Fanta Touré Diop, représentante régionale de l’ONG Action contre la Faim, alerte sur l’urgence d’agir : « Le Mali, comme ses voisins le Burkina Faso et le Niger, fait face à des défis sécuritaires et humanitaires sans précédent. La combinaison des conflits, du changement climatique et de la baisse des financements crée une tempête parfaite pour les populations les plus vulnérables. »

Quelles solutions pour inverser la tendance ?

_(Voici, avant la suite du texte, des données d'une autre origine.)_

# Carbon metabolism - Olivibacter sp. LS-1
KEGG pathway oli01200
Organism: Olivibacter sp. LS-1 (Prokaryotes > Bacteria > Bacteroidota > Olivibacter)
Class: Pathway map

Carbon metabolism is the most basic aspect of life. This map presents an overall view of central carbon metabolism, where the number of carbons is shown for each compound denoted by a circle, excluding a cofactor (CoA, CoM, THF, or THMPT) that is replaced by an asterisk. The map contains carbon utilization pathways of glycolysis (map00010), pentose phosphate pathway (map00030), and citrate cycle (map00020), and six known carbon fixation pathways (map00710 and map00720) as well as some pathways of methane metabolism (map00680). The six carbon fixation pathways are: (1) reductive pentose phosphate cycle (Calvin cycle) in plants and cyanobacteria that perform oxygenic photosynthesis, (2) reductive citrate cycle in photosynthetic green sulfur bacteria and some chemolithoautotrophs, (3) 3-hydroxypropionate bi-cycle in photosynthetic green nonsulfur bacteria, two variants of 4-hydroxybutyrate pathways in Crenarchaeota called (4) hydroxypropionate-hydroxybutyrate cycle and (5) dicarboxylate-hydroxybutyrate cycle, and (6) reductive acetyl-CoA pathway in methanogenic bacteria.

## Pentose phosphate pathway (Pentose phosphate cycle) (module M00004, complete in this genome)
1) beta-D-Glucose 6-phosphate => D-Glucono-1,5-lactone 6-phosphate. beta-D-Glucose 6-phosphate + NADP+ <=> D-Glucono-1,5-lactone 6-phosphate + NADPH + H+ (R02736, EC 1.1.1.363, 1.1.1.49). Catalysed by glucose-6-phosphate 1-dehydrogenase: zwf (FKG96_18855). Alternatively: beta-D-Glucose 6-phosphate + NAD+ <=> D-Glucono-1,5-lactone 6-phosphate + NADH + H+ (R10907, EC 1.1.1.363). Catalysed by glucose-6-phosphate 1-dehydrogenase: zwf.
2) D-Glucono-1,5-lactone 6-phosphate => 6-Phospho-D-gluconate. D-Glucono-1,5-lactone 6-phosphate + H2O <=> 6-Phospho-D-gluconate (R02035, EC 3.1.1.31). Catalysed by 6-phosphogluconolactonase: pgl (FKG96_18860); 6-phosphogluconolactonase: FKG96_05005.
3) 6-Phospho-D-gluconate => D-Ribulose 5-phosphate. 6-Phospho-D-gluconate + NADP+ <=> D-Ribulose 5-phosphate + CO2 + NADPH + H+ (R01528, EC 1.1.1.44). Catalysed by 6-phosphogluconate dehydrogenase: gndA (FKG96_18850). Alternatively: 6-Phospho-D-gluconate + NAD+ <=> D-Ribulose 5-phosphate + CO2 + NADH + H+ (R10221, EC 1.1.1.343). Catalysed by 6-phosphogluconate dehydrogenase: gndA.
4) D-Ribulose 5-phosphate <=> D-Xylulose 5-phosphate (R01529, EC 5.1.3.1). Catalysed by ribulose-phosphate 3-epimerase: FKG96_13245.
5) From the product of step 3: D-Ribulose 5-phosphate <=> D-Ribose 5-phosphate. D-Ribose 5-phosphate <=> D-Ribulose 5-phosphate (R01056, EC 5.3.1.6). Catalysed by ribose 5-phosphate isomerase B: FKG96_18845, rpiB (FKG96_24030).
6) D-Ribose 5-phosphate + D-Xylulose 5-phosphate <=> Sedoheptulose 7-phosphate + D-Glyceraldehyde 3-phosphate. Sedoheptulose 7-phosphate + D-Glyceraldehyde 3-phosphate <=> D-Ribose 5-phosphate + D-Xylulose 5-phosphate (R01641, EC 2.2.1.1). Catalysed by transketolase: tkt (FKG96_07990), FKG96_10445, FKG96_10450, FKG96_16750, FKG96_16755.
7) Sedoheptulose 7-phosphate + D-Glyceraldehyde 3-phosphate <=> D-Erythrose 4-phosphate + D-Fructose 6-phosphate (R08575, EC 2.2.1.2). Catalysed by transaldolase: tal (FKG96_07995), fsa (FKG96_13720).
8) D-Erythrose 4-phosphate + D-Xylulose 5-phosphate <=> D-Fructose 6-phosphate + D-Glyceraldehyde 3-phosphate. D-Fructose 6-phosphate + D-Glyceraldehyde 3-phosphate <=> D-Erythrose 4-phosphate + D-Xylulose 5-phosphate (R01067, EC 2.2.1.1). Catalysed by transketolase: tkt, FKG96_10445, FKG96_10450, FKG96_16750, FKG96_16755.
9) D-Fructose 6-phosphate <=> alpha-D-Glucose 6-phosphate. alpha-D-Glucose 6-phosphate <=> D-Fructose 6-phosphate (R13199, EC 5.3.1.9). Catalysed by glucose-6-phosphate isomerase: FKG96_00270.
10) alpha-D-Glucose 6-phosphate <=> beta-D-Glucose 6-phosphate (R02739, EC 5.3.1.9). Catalysed by glucose-6-phosphate isomerase: FKG96_00270.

Face à cette crise, une réponse coordonnée et multisectorielle s’impose. Plusieurs pistes sont évoquées par les experts pour renforcer la résilience des populations.

Renforcer le leadership politique : Le gouvernement malien doit jouer un rôle central dans la coordination des actions, en collaboration avec les organisations internationales et la société civile. Des politiques publiques adaptées, combinant aide d’urgence et développement à long terme, sont indispensables.

Améliorer la collecte de données : Disposer d’informations précises sur les besoins des populations permet d’optimiser l’allocation des ressources et d’ajuster les stratégies en temps réel. Les données doivent être accessibles et partagées entre tous les acteurs concernés.

Mobiliser des financements durables : La crise actuelle est aussi une crise de financement. Avec un budget nécessaire estimé à 3,7 milliards de dollars pour couvrir les besoins régionaux, seule une infime partie (21 %) a été mobilisée à ce jour. Une augmentation significative des contributions des États et des bailleurs de fonds est urgente.

Enfin, soutenir les initiatives locales : Les communautés doivent être associées aux solutions. Des programmes de soutien à l’agriculture résiliente, à l’éducation nutritionnelle et à l’autonomisation des femmes peuvent contribuer à réduire la dépendance à l’aide extérieure.

Un appel à l’action immédiate

En 2025, 57 millions de personnes en Afrique de l’Ouest et centrale sont en insécurité alimentaire, dont 24,3 millions dans la seule région sahélienne. Parmi elles, 11,3 millions d’enfants et de femmes risquent de souffrir de malnutrition aiguë. Ces chiffres illustrent l’urgence d’une mobilisation conjointe des gouvernements, des ONG et de la communauté internationale.

La crise au Sahel n’est pas une fatalité. Elle exige des décisions audacieuses, une solidarité renforcée et une vision à long terme. Sans une action immédiate et concertée, des millions de vies resteront en danger. Le moment d’agir est désormais.